>>
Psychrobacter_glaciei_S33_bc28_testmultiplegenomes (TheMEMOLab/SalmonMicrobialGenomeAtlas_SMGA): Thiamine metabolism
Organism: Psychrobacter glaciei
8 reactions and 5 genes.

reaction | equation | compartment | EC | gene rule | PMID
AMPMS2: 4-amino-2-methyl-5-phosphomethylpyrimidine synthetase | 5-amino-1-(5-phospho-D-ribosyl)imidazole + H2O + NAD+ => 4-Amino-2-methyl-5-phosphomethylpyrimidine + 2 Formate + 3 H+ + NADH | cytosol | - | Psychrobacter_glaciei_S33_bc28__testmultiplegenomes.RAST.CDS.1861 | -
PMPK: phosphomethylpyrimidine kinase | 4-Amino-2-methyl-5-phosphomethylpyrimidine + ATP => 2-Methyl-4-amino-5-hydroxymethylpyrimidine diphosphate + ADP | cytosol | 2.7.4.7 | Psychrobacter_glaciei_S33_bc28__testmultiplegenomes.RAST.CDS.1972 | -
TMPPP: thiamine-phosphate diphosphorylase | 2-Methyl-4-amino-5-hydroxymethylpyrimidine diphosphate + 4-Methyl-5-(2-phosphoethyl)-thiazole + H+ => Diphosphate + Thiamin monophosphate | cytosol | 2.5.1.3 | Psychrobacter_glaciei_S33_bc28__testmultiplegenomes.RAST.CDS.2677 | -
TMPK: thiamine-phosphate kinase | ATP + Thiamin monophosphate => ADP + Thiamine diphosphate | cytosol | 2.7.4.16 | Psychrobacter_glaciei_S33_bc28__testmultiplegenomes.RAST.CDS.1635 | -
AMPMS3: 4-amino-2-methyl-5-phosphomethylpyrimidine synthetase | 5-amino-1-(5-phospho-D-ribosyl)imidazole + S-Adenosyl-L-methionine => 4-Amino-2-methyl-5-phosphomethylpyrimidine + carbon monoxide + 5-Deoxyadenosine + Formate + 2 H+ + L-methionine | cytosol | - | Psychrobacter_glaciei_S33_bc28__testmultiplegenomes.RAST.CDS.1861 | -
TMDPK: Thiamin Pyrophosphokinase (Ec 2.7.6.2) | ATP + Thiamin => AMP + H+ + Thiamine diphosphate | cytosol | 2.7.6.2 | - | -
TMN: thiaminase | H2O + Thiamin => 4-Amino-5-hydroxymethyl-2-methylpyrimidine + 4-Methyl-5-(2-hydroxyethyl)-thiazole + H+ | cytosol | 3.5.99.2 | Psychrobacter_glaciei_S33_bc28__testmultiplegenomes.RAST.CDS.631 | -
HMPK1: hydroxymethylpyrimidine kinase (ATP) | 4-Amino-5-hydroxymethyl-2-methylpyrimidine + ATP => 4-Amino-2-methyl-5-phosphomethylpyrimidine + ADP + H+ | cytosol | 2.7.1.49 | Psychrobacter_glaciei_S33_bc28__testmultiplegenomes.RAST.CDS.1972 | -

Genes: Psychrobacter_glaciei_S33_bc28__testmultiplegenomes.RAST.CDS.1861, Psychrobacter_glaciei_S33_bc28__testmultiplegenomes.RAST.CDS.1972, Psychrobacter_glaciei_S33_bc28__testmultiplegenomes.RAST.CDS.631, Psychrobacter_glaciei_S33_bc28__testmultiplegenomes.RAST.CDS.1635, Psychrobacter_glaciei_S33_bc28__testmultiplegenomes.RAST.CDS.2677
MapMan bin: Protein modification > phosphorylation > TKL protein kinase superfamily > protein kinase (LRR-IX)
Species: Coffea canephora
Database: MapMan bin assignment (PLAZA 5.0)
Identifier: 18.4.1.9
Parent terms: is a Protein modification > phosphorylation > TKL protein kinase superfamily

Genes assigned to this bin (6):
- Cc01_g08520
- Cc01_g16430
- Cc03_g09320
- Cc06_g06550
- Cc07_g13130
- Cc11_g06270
<<
>>
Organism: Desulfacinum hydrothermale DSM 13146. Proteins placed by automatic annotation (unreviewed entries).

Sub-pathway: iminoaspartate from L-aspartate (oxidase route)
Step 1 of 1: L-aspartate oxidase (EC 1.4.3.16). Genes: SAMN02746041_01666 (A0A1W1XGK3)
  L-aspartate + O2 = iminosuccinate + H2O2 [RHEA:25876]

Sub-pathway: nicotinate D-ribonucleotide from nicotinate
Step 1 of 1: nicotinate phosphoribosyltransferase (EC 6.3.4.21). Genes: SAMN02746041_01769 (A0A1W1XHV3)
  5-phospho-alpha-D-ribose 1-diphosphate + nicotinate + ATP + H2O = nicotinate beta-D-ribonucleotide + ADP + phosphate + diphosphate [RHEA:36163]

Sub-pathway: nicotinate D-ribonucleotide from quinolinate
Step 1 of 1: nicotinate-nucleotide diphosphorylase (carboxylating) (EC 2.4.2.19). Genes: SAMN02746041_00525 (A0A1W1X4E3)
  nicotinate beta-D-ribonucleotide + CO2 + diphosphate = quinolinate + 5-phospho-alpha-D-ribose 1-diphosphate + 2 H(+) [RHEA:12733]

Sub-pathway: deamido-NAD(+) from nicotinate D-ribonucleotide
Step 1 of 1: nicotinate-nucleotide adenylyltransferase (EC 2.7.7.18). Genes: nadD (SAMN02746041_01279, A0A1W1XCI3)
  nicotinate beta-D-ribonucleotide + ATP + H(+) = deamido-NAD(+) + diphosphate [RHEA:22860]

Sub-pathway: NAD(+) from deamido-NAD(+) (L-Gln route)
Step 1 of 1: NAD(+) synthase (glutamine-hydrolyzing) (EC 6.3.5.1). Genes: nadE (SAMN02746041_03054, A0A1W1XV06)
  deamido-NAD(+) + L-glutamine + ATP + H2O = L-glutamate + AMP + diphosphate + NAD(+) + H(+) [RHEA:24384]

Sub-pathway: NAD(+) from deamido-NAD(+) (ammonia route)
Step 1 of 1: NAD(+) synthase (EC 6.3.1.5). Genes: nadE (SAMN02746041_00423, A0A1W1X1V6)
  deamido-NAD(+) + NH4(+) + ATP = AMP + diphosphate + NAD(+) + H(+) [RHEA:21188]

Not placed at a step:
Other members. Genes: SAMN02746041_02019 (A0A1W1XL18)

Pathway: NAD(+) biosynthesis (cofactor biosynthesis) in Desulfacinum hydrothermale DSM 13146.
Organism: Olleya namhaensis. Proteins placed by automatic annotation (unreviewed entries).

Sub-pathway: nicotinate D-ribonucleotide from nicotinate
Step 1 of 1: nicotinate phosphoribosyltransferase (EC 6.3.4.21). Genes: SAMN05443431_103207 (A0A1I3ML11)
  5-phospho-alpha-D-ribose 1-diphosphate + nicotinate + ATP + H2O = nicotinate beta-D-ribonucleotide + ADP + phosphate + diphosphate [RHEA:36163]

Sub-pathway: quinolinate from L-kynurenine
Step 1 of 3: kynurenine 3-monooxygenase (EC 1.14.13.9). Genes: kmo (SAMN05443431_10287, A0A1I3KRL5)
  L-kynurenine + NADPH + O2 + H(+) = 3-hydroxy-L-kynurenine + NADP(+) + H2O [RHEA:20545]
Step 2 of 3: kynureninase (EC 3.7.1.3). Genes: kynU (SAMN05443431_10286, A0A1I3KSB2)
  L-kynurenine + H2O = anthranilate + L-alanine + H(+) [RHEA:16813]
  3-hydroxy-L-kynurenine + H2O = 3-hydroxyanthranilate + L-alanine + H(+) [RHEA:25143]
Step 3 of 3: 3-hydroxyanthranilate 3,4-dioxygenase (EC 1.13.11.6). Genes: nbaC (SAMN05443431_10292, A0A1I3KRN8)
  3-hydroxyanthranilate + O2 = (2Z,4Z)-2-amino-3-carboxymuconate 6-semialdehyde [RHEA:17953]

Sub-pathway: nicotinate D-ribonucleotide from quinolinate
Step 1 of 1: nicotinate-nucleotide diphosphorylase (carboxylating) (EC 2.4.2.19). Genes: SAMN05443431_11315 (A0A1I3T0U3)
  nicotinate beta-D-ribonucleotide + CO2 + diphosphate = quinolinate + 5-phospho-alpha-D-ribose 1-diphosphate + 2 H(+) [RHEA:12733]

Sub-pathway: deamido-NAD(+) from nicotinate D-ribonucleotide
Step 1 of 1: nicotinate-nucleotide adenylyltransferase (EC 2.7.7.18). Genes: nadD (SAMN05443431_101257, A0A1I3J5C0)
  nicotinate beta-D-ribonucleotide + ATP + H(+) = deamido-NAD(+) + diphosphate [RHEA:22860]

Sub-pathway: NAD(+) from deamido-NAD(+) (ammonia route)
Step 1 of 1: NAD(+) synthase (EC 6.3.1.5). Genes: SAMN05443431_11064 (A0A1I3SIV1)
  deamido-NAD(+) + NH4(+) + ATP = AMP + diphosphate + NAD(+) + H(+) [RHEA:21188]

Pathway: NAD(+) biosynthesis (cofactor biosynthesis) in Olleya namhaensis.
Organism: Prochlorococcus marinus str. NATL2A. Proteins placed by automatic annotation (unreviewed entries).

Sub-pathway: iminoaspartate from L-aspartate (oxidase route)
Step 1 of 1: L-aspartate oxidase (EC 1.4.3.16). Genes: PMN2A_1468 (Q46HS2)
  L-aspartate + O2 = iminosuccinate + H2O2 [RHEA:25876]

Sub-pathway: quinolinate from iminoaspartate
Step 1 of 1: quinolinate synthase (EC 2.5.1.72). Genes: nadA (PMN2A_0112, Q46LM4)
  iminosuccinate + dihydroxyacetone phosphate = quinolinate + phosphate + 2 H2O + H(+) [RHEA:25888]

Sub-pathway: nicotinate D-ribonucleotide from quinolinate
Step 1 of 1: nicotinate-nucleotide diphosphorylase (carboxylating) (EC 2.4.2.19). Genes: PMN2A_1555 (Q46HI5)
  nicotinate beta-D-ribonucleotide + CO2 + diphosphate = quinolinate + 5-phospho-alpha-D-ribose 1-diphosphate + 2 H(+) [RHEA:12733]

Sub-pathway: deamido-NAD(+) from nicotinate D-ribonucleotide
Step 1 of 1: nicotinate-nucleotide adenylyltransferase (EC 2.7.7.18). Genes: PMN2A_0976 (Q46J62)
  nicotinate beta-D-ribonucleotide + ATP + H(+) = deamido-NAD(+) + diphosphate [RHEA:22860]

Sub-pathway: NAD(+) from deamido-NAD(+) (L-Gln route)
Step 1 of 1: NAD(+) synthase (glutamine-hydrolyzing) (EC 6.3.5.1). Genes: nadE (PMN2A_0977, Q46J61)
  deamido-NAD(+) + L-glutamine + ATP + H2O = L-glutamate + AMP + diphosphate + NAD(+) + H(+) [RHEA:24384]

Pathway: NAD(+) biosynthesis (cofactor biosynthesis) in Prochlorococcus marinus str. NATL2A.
<<
*Work to be completed*:
Please give back exactly the lines of the listing above that run from the one containing "Not placed at" through the one containing "Genes: SAMN05443431_103207 (A0A1I3ML11)", and only those.

*Result of this exercise*:
Not placed at a step:
Other members. Genes: SAMN02746041_02019 (A0A1W1XL18)

Pathway: NAD(+) biosynthesis (cofactor biosynthesis) in Desulfacinum hydrothermale DSM 13146.
Organism: Olleya namhaensis. Proteins placed by automatic annotation (unreviewed entries).

Sub-pathway: nicotinate D-ribonucleotide from nicotinate
Step 1 of 1: nicotinate phosphoribosyltransferase (EC 6.3.4.21). Genes: SAMN05443431_103207 (A0A1I3ML11)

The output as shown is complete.